Kepala Dinas Citata DKI Jakarta, Vera Revina Sari, menegaskan bahwa SLF bukan sekadar prosedur administratif, melainkan syarat penting untuk memastikan kelayakan dan keamanan bangunan sebelum digunakan publik.
“Gedung dapat digunakan karena telah memiliki atau memenuhi persyaratan-persyaratan keamanan, kenyamanan, kesehatan, dan lain-lain,” ujar Vera dalam keterangannya di Jakarta, Selasa.
Ia menjelaskan bahwa setiap bangunan wajib melalui dua tahap perizinan, yakni Persetujuan Bangunan Gedung (PBG) dan SLF, sebagai bagian dari upaya mitigasi risiko terhadap keselamatan publik.

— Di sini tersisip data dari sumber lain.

KRT15: innate immunity interactions
Curated in InnateDB. Organism: Homo sapiens.

AES interacts with KRT15 (physical association). two hybrid, PMID 25416956
ATP5O interacts with KRT15 (physical association). two hybrid, PMID 25416956
KRT15 interacts with USP2 (physical association). pull down, T cell, embryonic kidney cell line, PMID 16189514; affinity chromatography technology, PMID 16189514
RCOR3 interacts with KRT15 (physical association). pull down, T cell, embryonic kidney cell line, PMID 16189514; affinity chromatography technology, PMID 16189514
Organism: Homo sapiens

Regulation collected from pathway and interaction resources:
- PJA2 (E3 ubiquitin-protein ligase Praja-2) activates [this gene product] [SIGNOR; PMID 28471450]
- AR (Androgen receptor) regulates transcription of [this gene product] [HTRIdb; PMID 20610535]
- FOXP3 (Forkhead box protein P3) regulates transcription of [this gene product] [HTRIdb; PMID 20554955]

Intercellular roles and location: intracellular

Target: MFHAS1
Identifier: Q9Y4C4
Protein name: Malignant fibrous histiocytoma-amplified sequence 1
- [Ampicillin co-treated with Neomycin co-treated with Gentamicins co-treated with Metronidazole co-treated with Vancomycin] results in increased expression of SMPD2 protein (PMID 30545405)
- [Ampicillin co-treated with Neomycin co-treated with Gentamicins co-treated with Metronidazole co-treated with Vancomycin] results in increased expression of TARS1 protein (PMID 30545405)
- [Ampicillin co-treated with Neomycin co-treated with Gentamicins co-treated with Metronidazole co-treated with Vancomycin] results in increased expression of TM9SF2 protein (PMID 30545405)
- [Ampicillin co-treated with Neomycin co-treated with Gentamicins co-treated with Metronidazole co-treated with Vancomycin] results in increased expression of TMED10 protein (PMID 30545405)
- [Ampicillin co-treated with Neomycin co-treated with Gentamicins co-treated with Metronidazole co-treated with Vancomycin] results in increased expression of TUBAL3 protein (PMID 30545405)
- [Ampicillin co-treated with Neomycin co-treated with Gentamicins co-treated with Metronidazole co-treated with Vancomycin] results in increased expression of TWF1 protein (PMID 30545405)
- [Ampicillin co-treated with Neomycin co-treated with Gentamicins co-treated with Metronidazole co-treated with Vancomycin] results in increased expression of TXNDC5 protein (PMID 30545405)
- [Ampicillin co-treated with Neomycin co-treated with Gentamicins co-treated with Metronidazole co-treated with Vancomycin] results in increased expression of UQCRC1 protein (PMID 30545405)
- [Ampicillin co-treated with Neomycin co-treated with Gentamicins co-treated with Metronidazole co-treated with Vancomycin] results in increased expression of UQCRFS1 protein (PMID 30545405)
- [Ampicillin co-treated with Neomycin co-treated with Gentamicins co-treated with Metronidazole co-treated with Vancomycin] results in increased expression of UQCRH protein (PMID 30545405)

Effects on cell and tissue processes:
- [Ampicillin co-treated with Neomycin co-treated with Gentamicins co-treated with Metronidazole co-treated with Vancomycin] affects host-mediated regulation of intestinal microbiota composition, in Intestines (PMID 30545405)
- [[Ampicillin co-treated with Neomycin co-treated with Gentamicins co-treated with Metronidazole co-treated with Vancomycin] affects host-mediated regulation of intestinal microbiota composition] which results in increased positive regulation of intestinal absorption, in Intestines (PMID 30545405)
- [Ampicillin co-treated with Neomycin co-treated with Gentamicins co-treated with Metronidazole co-treated with Vancomycin] results in increased positive regulation of intestinal absorption, in Intestines (PMID 30545405)
- [[Ampicillin co-treated with Neomycin co-treated with Gentamicins co-treated with Metronidazole co-treated with Vancomycin] results in increased positive regulation of intestinal absorption] which results in increased uptake of ametryne, in Intestines (PMID 30545405)
- [[Ampicillin co-treated with Neomycin co-treated with Gentamicins co-treated with Metronidazole co-treated with Vancomycin] results in increased positive regulation of intestinal absorption] which results in increased uptake of Atrazine, in Intestines (PMID 30545405)
- [[Ampicillin co-treated with Neomycin co-treated with Gentamicins co-treated with Metronidazole co-treated with Vancomycin] results in increased positive regulation of intestinal absorption] which results in increased uptake of metribuzin, in Intestines (PMID 30545405)
- [[Ampicillin co-treated with Neomycin co-treated with Gentamicins co-treated with Metronidazole co-treated with Vancomycin] results in increased positive regulation of intestinal absorption] which results in increased uptake of Simazine, in Intestines (PMID 30545405)
- [[Ampicillin co-treated with Neomycin co-treated with Gentamicins co-treated with Metronidazole co-treated with Vancomycin] results in increased positive regulation of intestinal absorption] which results in increased uptake of terbutylazine, in Intestines (PMID 30545405)
MNXR143975: reaction in the MetaNetX namespace

Reaction: L-alanine (MNXM1105732) + malonyl-CoA (MNXM1106093) + L-asparagine (MNXM1107821) + a (2R)-2-hydroxymalonyl-[acp] (MNXM1562601) + an aminomalonyl-[L-seryl-carrier protein] (MNXM163302) + a holo acp domain within a [polyketide synthase] (MNXM3339) + L-Albizziine (MNXM724869) + O2 (MNXM735438) + L-serine (MNXM737787) + 8 NADPH (MNXM738702) + a fatty acid (MNXM739618) = 2 CO2 (MNXM13) + a holo-[L-seryl-carrier protein] (MNXM162919) + proto-zwittermicin A-L-alanyl-[PKS] (MNXM165090) + 8 NADP(+) (MNXM5) + CoA (MNXM727276) + a soluble [acyl-carrier protein] (MNXM740695) + 9 H2O (WATER)
Not balanced or not checked.
Compounds:
- L-alanine (MNXM1105732; chebi:57972), C3H7NO2, charge 0, SMILES C[C@H]([NH3+])C(=O)[O-]
- malonyl-CoA (MNXM1106093; chebi:57384), C24H33N7O19P3S, charge -5, SMILES CC(C)(COP(=O)([O-])OP(=O)([O-])OC[C@H]1O[C@@H](N2C=NC3=C2N=CN=C3N)[C@H](O)[C@@H]1OP(=O)([O-])[O-])[C@@H](O)C(=O)NCCC(=O)NCCSC(=O)CC(=O)[O-]
- L-asparagine (MNXM1107821; chebi:58048), C4H8N2O3, charge 0, SMILES NC(=O)C[C@H]([NH3+])C(=O)[O-]
- a (2R)-2-hydroxymalonyl-[acp] (MNXM1562601; metacycM:2-Hydroxymalonyl-ACP), C17H26N3O12PS*2, charge -2, SMILES [*]N[C@@H](COP(=O)([O-])OCC(C)(C)[C@@H](O)C(=O)NCCC(=O)NCCSC(=O)[C@H](O)C(=O)[O-])C([*])=O
- an aminomalonyl-[L-seryl-carrier protein] (MNXM163302; metacycM:Aminomalonyl-PCP), C17H28N4O11PS*2, charge -1, SMILES [*]N[C@@H](COP(=O)([O-])OCC(C)(C)[C@@H](O)C(=O)NCCC(=O)NCCSC(=O)[C@@H]([NH3+])C(=O)[O-])C([*])=O
- a holo acp domain within a [polyketide synthase] (MNXM3339; metacycM:Polyketide-ACP-Proteins), C14H25N3O8PS*2, charge -1, SMILES [*]N[C@@H](COP(=O)([O-])OCC(C)(C)[C@@H](O)C(=O)NCCC(=O)NCCS)C([*])=O
- L-Albizziine (MNXM724869; chebi:6173), C4H9N3O3, charge 0, SMILES NC(=O)NC[C@H](N)C(=O)O
- O2 (MNXM735438; chebi:15379), O2, charge 0, SMILES O=O
- L-serine (MNXM737787; chebi:33384), C3H7NO3, charge 0, SMILES [NH3+][C@@H](CO)C(=O)[O-]
- NADPH (MNXM738702; chebi:57783), C21H26N7O17P3, charge -4, SMILES NC(=O)C1=CN([C@@H]2O[C@H](COP(=O)([O-])OP(=O)([O-])OC[C@H]3O[C@@H](N4C=NC5=C4N=CN=C5N)[C@H](OP(=O)([O-])[O-])[C@@H]3O)[C@@H](O)[C@H]2O)C=CC1
- a fatty acid (MNXM739618; metacycM:Fatty-Acids), CO2*, charge -1, SMILES [*]C(=O)[O-]
- CO2 (MNXM13; chebi:16526), CO2, charge 0, SMILES O=C=O
- a holo-[L-seryl-carrier protein] (MNXM162919; metacycM:holo-Seryl-Carrier-Proteins), C14H25N3O8PS*2, charge -1, SMILES [*]N[C@@H](COP(=O)([O-])OCC(C)(C)[C@@H](O)C(=O)NCCC(=O)NCCS)C([*])=O
- proto-zwittermicin A-L-alanyl-[PKS] (MNXM165090; metacycM:CPD-18264), C36H63N11O20PS*3, charge 0, SMILES [*]CC(=O)N[C@@H](CC(N)=O)C(=O)N[C@H](CO)[C@@H](O)C[C@H](O)[C@H]([NH3+])[C@H](O)[C@@H](O)C(=O)N[C@@H](CNC(N)=O)C(=O)N[C@@H](C)C(=O)SCCNC(=O)CCNC(=O)[C@H](O)C(C)(C)COP(=O)([O-])OC[C@H](N[*])C([*])=O
- NADP(+) (MNXM5; chebi:58349), C21H25N7O17P3, charge -3, SMILES NC(=O)C1=CC=C[N+]([C@@H]2O[C@H](COP(=O)([O-])OP(=O)([O-])OC[C@H]3O[C@@H](N4C=NC5=C4N=CN=C5N)[C@H](OP(=O)([O-])[O-])[C@@H]3O)[C@@H](O)[C@H]2O)=C1
- CoA (MNXM727276; chebi:57287), C21H32N7O16P3S, charge -4, SMILES CC(C)(COP(=O)([O-])OP(=O)([O-])OC[C@H]1O[C@@H](N2C=NC3=C2N=CN=C3N)[C@H](O)[C@@H]1OP(=O)([O-])[O-])[C@@H](O)C(=O)NCCC(=O)NCCS
- a soluble [acyl-carrier protein] (MNXM740695; metacycM:ACP), C14H25N3O8PS*2, charge -1, SMILES [*]N[C@@H](COP(=O)([O-])OCC(C)(C)[C@@H](O)C(=O)NCCC(=O)NCCS)C([*])=O
- H2O (WATER; mnx:WATER), H2O, charge 0, SMILES [H]O[H]
EC numbers: 2.3.1

The same reaction in each source database:
- MetaCyc RXN-16919: a fatty acid + L-asparagine + L-serine + malonyl-CoA + an aminomalonyl-[L-seryl-carrier protein] + a (2R)-2-hydroxymalonyl-[acp] + beta-ureidoalanine + L-alanine + dioxygen + 8 NADPH + 12 H+ + a holo acp domain within a [polyketide synthase] => proto-zwittermicin A-L-alanyl-[PKS] + 2 CO2 + 8 NADP+ + 9 H2O + a holo-[L-seryl-carrier protein] + a soluble [acyl-carrier protein] + coenzyme A
Organism: Homo sapiens

Regulation collected from pathway and interaction resources:
- Signalling regulators without a cited paper, each inhibits [this gene product]: GNAI1, GNAI2, GNAI3, GNAO1, GNAZ, RGS1 [Wang]
- Signalling regulators without a cited paper, each activates [this gene product]: GNB1, GNG2 [Wang]
- Signalling regulators without a cited paper, each acts on [this gene product]: [this gene product] [iPTMnet]
- Transcription factors without a cited paper, each regulates transcription of [this gene product]: TFAP2A [JASPAR, RegNetwork, TRED, DoRothEA confidence C]
- Small molecules without a cited paper, each acts on [this gene product]: 3062316 [CancerDrugsDB]
- Phosphorylation at Tyr380 by [this gene product] [PhosphoSite]
- Binding partners, no direction known: DOK1 [IntAct, SIGNOR; PMID 23822091]

Intercellular roles and location: intracellular, receptor

Target: SRMS
Identifier: Q9H3Y6
Protein name: Tyrosine-protein kinase Srms
iso-12-OPDA
KEGG compound C23138
Also called: (15Z)-12-Oxo-9(13),15-phytodienoate; 8-[3-Oxo-2-[(Z)-pent-2-enyl]cyclopenten-1-yl]octanoic acid

[Pathways]
alpha-Linolenic acid metabolism (map00592)
Biosynthesis of secondary metabolites (map01110)
Candidate Drosophila melanogaster genes, from OCR of the figure and alias matching: PolI, cd, NHP2, CkIalpha, Rat1, es, rb, DIP-epsilon, Ran, tap, Nmd3, pre
Candidate Homo sapiens genes, from OCR of the figure and alias matching: POLI, COMP, SNU13, NOP58, NHP2, NOP10, DKC1, UTP4, EMG1, UTP18, UTP6, PWP2, IMP3, IMP4, RMRP, NOB1, RAN, NMD3, LSG1, DRG1

Caption: Genes in the ribosome biogenesis pathway on the microarray in the context of the corresponding KEGG pathway representation are marked in green. Genes marked in red showed the typical temporal trend shown in .
Paper: Transcriptional response to dietary restriction in Drosophila melanogaster. Feifei Ding, et al. J Insect Physiol. ;0:101-106. PMC4177363, F5
Pathway figure: Transcriptional response to dietary restriction in Drosophila melanogaster
MNXR94677: 1,2 diacylglycerol transport via flipping (periplasm to cytoplasm, n-C14:1)

Reaction: 1,2-Diacyl-sn-glycerol (ditetradec-7-enoyl, n-C14:1) (MNXM4940) [side 1] = 1,2-Diacyl-sn-glycerol (ditetradec-7-enoyl, n-C14:1) (MNXM4940) [side 2]
Mass and charge balanced. Transport between compartments.
Compounds:
- 1,2-Diacyl-sn-glycerol (ditetradec-7-enoyl, n-C14:1) (MNXM4940; biggM:12dgr141), C31H56O5, charge 0, SMILES CCCCCCC=CCCCCCC(=O)OCC(CO)OC(=O)CCCCCC=CCCCCCC

The same reaction in each source database:
- BiGG 12DGR141tipp (1,2 diacylglycerol transport via flipping (periplasm to cytoplasm, n-C14:1)): 1,2-Diacyl-sn-glycerol (ditetradec-7-enoyl, n-C14:1) [cytosol] = 1,2-Diacyl-sn-glycerol (ditetradec-7-enoyl, n-C14:1) [periplasm]
- ModelSEED rxn07914 (1,2 diacylglycerol transport via flipping (periplasm to cytoplasm, n-C14:1); 1,2 diacylglycerol transport via flipping (n-C14:1); 12DGR141tipp): 1,2-Diacyl-sn-glycerol ditetradec-7-enoyl [outside] = 1,2-Diacyl-sn-glycerol ditetradec-7-enoyl [inside]
- ZFP64: S226 NKHLRIHsDERPFKC in zf-H2C2_5 (in vivo and in vitro)

Kinase: PRKCA (protein kinase C alpha)
SUB1: innate immunity interactions
Curated in InnateDB. Organism: Homo sapiens.

- CDK2 interacts with SUB1 (physical association). coimmunoprecipitation, embryonic stem cell line, PMID 21319273; affinity chromatography technology, PMID 21319273
- SUB1 interacts with IRF1 (physical association). chromatin immunoprecipitation assays, epithelial cell, cervical cancer cell line, PMID 15893730; cross-linking study, PMID 15893730
- SUB1 interacts with IRF4 (physical association; SUB1 dna). chromatin immunoprecipitation assays, B cell, myeloma cell line, PMID 18568025
- SUB1 interacts with TAF7 (physical association; TAF7 dna). chromatin immunoprecipitation assays, epithelial cell, cervical cancer cell line, PMID 15893730; cross-linking study, PMID 15893730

Pemprov DKI, lanjutnya, tidak akan ragu menjatuhkan sanksi bagi pelanggar, mulai dari surat peringatan, penghentian sementara, hingga penghentian operasional secara permanen.
“Surat peringatan 1, 2, 3, penghentian sementara, kemudian penghentian permanen,” tegasnya.
Sementara itu, Wakil Ketua Panitia Khusus (Pansus) Tata Kelola Perparkiran DPRD DKI Jakarta, Fuadi Luthfi, mengungkapkan terdapat 23 perusahaan pengelola gedung dan parkir yang diketahui belum memiliki SLF.
Ia meminta pemerintah daerah bersikap tegas terhadap pelanggaran tersebut karena berkaitan langsung dengan keselamatan publik, termasuk risiko kebakaran dan bangunan roboh.
Fuadi juga menyinggung insiden kebakaran di Gedung Terra Drone yang diketahui memiliki SLF kedaluwarsa sebagai contoh lemahnya pengawasan.
Ia mendorong Dinas Citata untuk segera menerbitkan SP1 kepada gedung-gedung yang belum memperpanjang atau mengurus SLF, serta membangun sistem pengawasan berbasis data real-time untuk memetakan kepatuhan perizinan bangunan di Jakarta.